--- EXERCISE MATERIAL ---
AGORA2 Lachnospiraceae bacterium 6 1 63FAA: genome-scale metabolic model of Lachnospiraceae bacterium 6 1 63FAA (version 2.01)
AGORA2 reconstructs the metabolism of human-associated microbes: drafts from KBase/ModelSEED refined with the DEMETER pipeline (Heinken et al. 2023, PMID 36658342).

The model has 1005 reactions, 914 metabolites and 604 genes. Metabolites by compartment: cytoplasm 809, extracellular 105.
Reactions are grouped by the subsystem they have in other AGORA2 strains.

Subsystems (reactions, genes):
- Glycerophospholipid metabolism: 149, 22
- Transport, extracellular: 116, 85
- Exchange/demand reaction: 114, 109
- Fatty acid synthesis: 92, 4
- Cell wall biosynthesis: 51, 21
- Nucleotide interconversion: 44, 26
- Folate metabolism: 24, 21
- Glycolysis/gluconeogenesis: 23, 26
- Pyrimidine synthesis: 23, 19
- Vitamin B12 metabolism: 22, 10
- Valine, leucine, and isoleucine metabolism: 19, 9
- Starch and sucrose metabolism: 19, 13
- Peptide metabolism: 18, 4
- Pyruvate metabolism: 16, 19
- Pentose phosphate pathway: 16, 22
- Arginine and proline metabolism: 15, 14
- NAD metabolism: 15, 10
- Terpenoid backbone biosynthesis: 14, 9
- Methionine and cysteine metabolism: 12, 11
- Purine catabolism: 11, 8
- Purine synthesis: 11, 10
- Aminosugar metabolism: 10, 13
- Ubiquinone and other terpenoid-quinone biosynthesis: 10, 1
- Glycine, serine, alanine, and threonine metabolism: 10, 13
- Phenylalanine metabolism: 10, 11
- Citric acid cycle: 10, 9
- CoA synthesis: 8, 5
- Thiamine metabolism: 8, 10
- Alanine and aspartate metabolism: 8, 9
- Pyrimidine catabolism: 7, 7
- Pentose and glucuronate interconversions: 6, 7
- Urea cycle: 6, 5
- Histidine metabolism: 6, 7
- Lysine metabolism: 5, 5
- Heme synthesis: 5, 5
- Plant polysaccharide degradation: 5, 4
- Glutamate metabolism: 5, 8
- Vitamin B6 metabolism: 4, 3
- Nucleotide salvage pathway: 4, 3
- Respiration: 4, 8
- Cholesterol metabolism: 4, 3
- Fructose and mannose metabolism: 4, 4
- Galactose metabolism: 4, 10
- Unassigned: 4, 5
- Beta-alanine metabolism: 3, 1
- Vitamin B2 metabolism: 3, 5
- Glyoxylate and dicarboxylate metabolism: 3, 5
- Tyrosine metabolism: 3, 3
- Fatty acid oxidation: 2, 3
- Glutathione metabolism: 2, 4
- Drug metabolism: 2, 3
- tRNA Charging: 2, 2
- Propanoate metabolism: 2, 3
- ROS detoxification: 2, 3
- Aminobenzoate degradation: 1, 1
- Biotin metabolism: 1, 4
- Heparan sulfate degradation: 1, 2
- Lipopolysaccharide biosynthesis: 1, 2
- Tetrahydrobiopterin metabolism: 1, 1
- Miscellaneous: 1, 0
- Squalene and cholesterol synthesis: 1, 1
- Oxidative phosphorylation: 1, 1
- Sulfur metabolism: 1, 3
- Reactions with no subsystem: 1, 0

--- WHAT IS EXPECTED ---
Find "- Citric acid cycle: 10, 9" in the records above. Repeat its line and every later line exactly, through the last one.

--- RESPONSE TO THIS EXERCISE ---
- Citric acid cycle: 10, 9
- CoA synthesis: 8, 5
- Thiamine metabolism: 8, 10
- Alanine and aspartate metabolism: 8, 9
- Pyrimidine catabolism: 7, 7
- Pentose and glucuronate interconversions: 6, 7
- Urea cycle: 6, 5
- Histidine metabolism: 6, 7
- Lysine metabolism: 5, 5
- Heme synthesis: 5, 5
- Plant polysaccharide degradation: 5, 4
- Glutamate metabolism: 5, 8
- Vitamin B6 metabolism: 4, 3
- Nucleotide salvage pathway: 4, 3
- Respiration: 4, 8
- Cholesterol metabolism: 4, 3
- Fructose and mannose metabolism: 4, 4
- Galactose metabolism: 4, 10
- Unassigned: 4, 5
- Beta-alanine metabolism: 3, 1
- Vitamin B2 metabolism: 3, 5
- Glyoxylate and dicarboxylate metabolism: 3, 5
- Tyrosine metabolism: 3, 3
- Fatty acid oxidation: 2, 3
- Glutathione metabolism: 2, 4
- Drug metabolism: 2, 3
- tRNA Charging: 2, 2
- Propanoate metabolism: 2, 3
- ROS detoxification: 2, 3
- Aminobenzoate degradation: 1, 1
- Biotin metabolism: 1, 4
- Heparan sulfate degradation: 1, 2
- Lipopolysaccharide biosynthesis: 1, 2
- Tetrahydrobiopterin metabolism: 1, 1
- Miscellaneous: 1, 0
- Squalene and cholesterol synthesis: 1, 1
- Oxidative phosphorylation: 1, 1
- Sulfur metabolism: 1, 3
- Reactions with no subsystem: 1, 0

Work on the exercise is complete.